Krisenfestes Depot: Rally statt Korrektur
Die Großfusion vom Wohnimmobilienkonzern LEG und Konkurrent TAG ist geplatzt. Für LEG ist das verkraftbar.
Foto: dpaImmerhin: Einen Wert im Dax gibt es, der auf Sicht eines Monats nennenswert verloren hat. Die Aktie des Finanzdienstleisters Wirecard liegt gegenüber dem Stand von Ende April um ein Drittel hinten. Das Unternehmen entwickelt sich immer mehr zur Skandalnudel im deutschen Leitindex. Jüngste Volte war die abermalige Verschiebung der Veröffentlichung des Geschäftsberichts Anfang der Woche. Der Bericht soll nun am 18. Juni veröffentlicht werden und ein uneingeschränktes Testat des Wirtschaftsprüfer EY bekommen. Investoren dürfen gespannt sein. Die bisher geplanten Veröffentlichungstermine, den 8. April, den 30. April, sowie den 4. Juni konnte Wirecard allesamt nicht halten.

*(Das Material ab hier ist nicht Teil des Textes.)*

5. acyl-CoA oxidase (tetracosanoyl-CoA) (r_2241), EC 1.3.3.6
   oxygen + tetracosanoyl-CoA -> hydrogen peroxide + trans-tetracos-2-enoyl-CoA  (peroxisome)
   Genes: COBRAProtein327
   Evidence: PMID 12697341

6. acetyl-CoA C-acyltransferase (myristoyl-CoA) (r_0102), EC 2.3.1.16
   3-oxopalmitoyl-CoA + coenzyme A -> acetyl-CoA + myristoyl-CoA  (peroxisome)
   Genes: COBRAProtein450

7. acyl-CoA oxidase (tetradecanoyl-CoA) (r_0125), EC 1.3.3.6
   myristoyl-CoA + oxygen -> hydrogen peroxide + trans-tetradec-2-enoyl-CoA  (peroxisome)
   Genes: COBRAProtein327

8. peroxisomal acyl-CoA thioesterase (r_0848), EC 3.1.2.2
   H2O + myristoyl-CoA -> coenzyme A + H+ + myristate  (peroxisome)
   Genes: COBRAProtein494
   Evidence: PMID 10092594

9. acetyl-CoA C-acyltransferase (lauroyl-CoA) (r_0105), EC 2.3.1.16
   3-oxotetradecanoyl-CoA + coenzyme A -> acetyl-CoA + lauroyl-CoA  (peroxisome)
   Genes: COBRAProtein450

10. acyl-CoA oxidase (dodecanoyl-CoA) (r_0121), EC 1.3.3.6
   lauroyl-CoA + oxygen -> hydrogen peroxide + trans-dodec-2-enoyl-CoA  (peroxisome)
   Genes: COBRAProtein327

11. peroxisomal acyl-CoA thioesterase (r_0845), EC 3.1.2.2
   H2O + lauroyl-CoA -> coenzyme A + H+ + laurate  (peroxisome)
   Genes: COBRAProtein494
   Evidence: PMID 10092594

12. acetyl-CoA C-acyltransferase (octanoyl-CoA) (r_0106), EC 2.3.1.16
   3-oxodecanoyl-CoA + coenzyme A -> acetyl-CoA + octanoyl-CoA  (peroxisome)
   Genes: COBRAProtein450

13. peroxisomal acyl-CoA thioesterase (r_0850), EC 3.1.2.2
   H2O + octanoyl-CoA -> coenzyme A + H+ + octanoate  (peroxisome)
   Genes: COBRAProtein494
   Evidence: PMID 10092594

14. acyl-CoA oxidase (octanoyl-CoA) (r_2238), EC 1.3.3.6
   octanoyl-CoA + oxygen -> hydrogen peroxide + trans-oct-2-enoyl-CoA  (peroxisome)
   Genes: COBRAProtein327
   Evidence: PMID 12697341

15. acetyl-CoA C-acyltransferase (decanoyl-CoA) (r_0107), EC 2.3.1.16
   3-oxolauroyl-CoA + coenzyme A -> acetyl-CoA + decanoyl-CoA  (peroxisome)
   Genes: COBRAProtein450

16. acyl-CoA oxidase (decanoyl-CoA) (r_0120), EC 1.3.3.6
   decanoyl-CoA + oxygen -> hydrogen peroxide + trans-dec-2-enoyl-CoA  (peroxisome)
   Genes: COBRAProtein327

17. peroxisomal acyl-CoA thioesterase (r_0844), EC 3.1.2.2
   decanoyl-CoA + H2O -> coenzyme A + decanoate + H+  (peroxisome)
   Genes: COBRAProtein494
   Evidence: PMID 10092594

18. acyl-CoA oxidase (hexacosanoyl-CoA) (r_0122), EC 1.3.3.6
   hexacosanoyl-CoA + oxygen -> hydrogen peroxide + trans-hexacos-2-enoyl-CoA  (peroxisome)
   Genes: COBRAProtein327

19. 3-oxoacyl-ACP reductase (3-hydroxybutanoyl-ACP) (r_2145), EC 1.1.1.100
   H+ + NADPH + acetoacetyl-ACP -> NADP(+) + 3-hydroxybutanoyl-ACP  (mitochondrion)
   Genes: COBRAProtein528
   Evidence: PMID 9388293

20. 3-oxoacyl-ACP reductase (3-hydroxyhexanoyl-ACP) (r_2146), EC 1.1.1.100
   H+ + NADPH + 3-oxo-hexanoyl-ACP -> NADP(+) + 3-hydroxyhexanoyl-ACP  (mitochondrion)
   Genes: COBRAProtein528
   Evidence: PMID 9388293

21. 3-oxoacyl-ACP reductase (3-hydroxyoctanoyl-ACP) (r_2147), EC 1.1.1.100
   H+ + NADPH + 3-oxo-octanoyl-ACP -> NADP(+) + 3-hydroxyoctanoyl-ACP  (mitochondrion)
   Genes: COBRAProtein528
   Evidence: PMID 9388293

Jenseits dieser Ausnahme bereiten die meisten anderen Dax-Aktien ihren Besitzern derzeit Freude. Vor allem stark von Corona betroffene Unternehmen wie die Lufthansa oder Triebwerkhersteller MTU Aero zählen zu den großen Gewinnern der letzten vier Handelswochen. Auch an den internationalen Aktienmärkten geht es aufwärts; der amerikanische Leitindex S&P 500 gewann in der vergangenen Woche zwei Prozent, der Weltaktienindex MSCI World etwa zweieinhalb Prozent.
Die große Frage, ob die Hilfsprogramme von Politik und Notenbanken ausreichen, um die Corona-Krise zu überwinden, wird am Aktienmarkt derzeit also mit ja beantwortet. Der vorsichtige Anlageansatz, den wir für das krisenfeste Corona-Depot gewählt haben, schneidet in diesem Umfeld schlechter ab als der Aktienmarkt insgesamt. Es verlor auf Wochensicht leicht und hat nun seit Auflage im März 16,7 Prozent zugelegt, 3,5 Prozentpunkte weniger als der MSCI World.
Was lief gut?
In die Schlagzeilen schaffte es in den vergangenen Tagen Depotwert LEG Immobilien – und das gleich zweimal. Erst bestätigte das Unternehmen am Freitag Fusionsgespräche mit dem kleineren Konkurrenten TAG. Am Dienstag dann teilte der Konzern mit, dass die Gespräche ergebnislos beendet werden, weil man sich nicht über die Bewertung einig wurde. Nach der ersten Reaktion der Märkte zu urteilen ist das für LEG verkraftbar: Die Aktie war nach Bekanntgabe der Gespräche um zwei Prozent gefallen und holte einen Teil des Verlusts nach dem Scheitern der Verhandlungen wieder auf – zumindest kurzzeitig. Auf Sicht einer Woche blieb bei LEG dennoch ein deutliches Minus.
Was lief schlecht?
Viele Werte, die den Crash relativ gut überstanden haben und deren Geschäftsmodell von Corona sogar profitiert, stehen derzeit auf der Verliererseite. So gaben etwa die Aktien des Softwareunternehmen Teamviewer sowie, deutlich stärker, die des Medizinausrüstungsherstellers Drägerwerk, nach.
Jüngst gesellte sich der Videospielproduzent Take Two Interactive dazu. Chef Harry Strauss Zelnick sagte zwar bei der Präsentation der Zahlen zum Geschäftsjahr 2019/2020 (zum 31. März), sein Unternehmen profitiere davon, dass die Menschen zuhause seien und über Videospiele mit Freunden in Kontakt blieben. Allerdings sind bei Take Two für das nun laufende Jahr kaum neue Bestseller-Spiele geplant. Zelnick bereitete Investoren daher auf fallende Umsätze und Gewinne vor. Immerhin: Das Unternehmen hat seinen Bargeldbestand inzwischen auf zwei Milliarden Dollar hochgefahren und könnte somit auch durch Akquisitionen noch für Wachstum sorgen.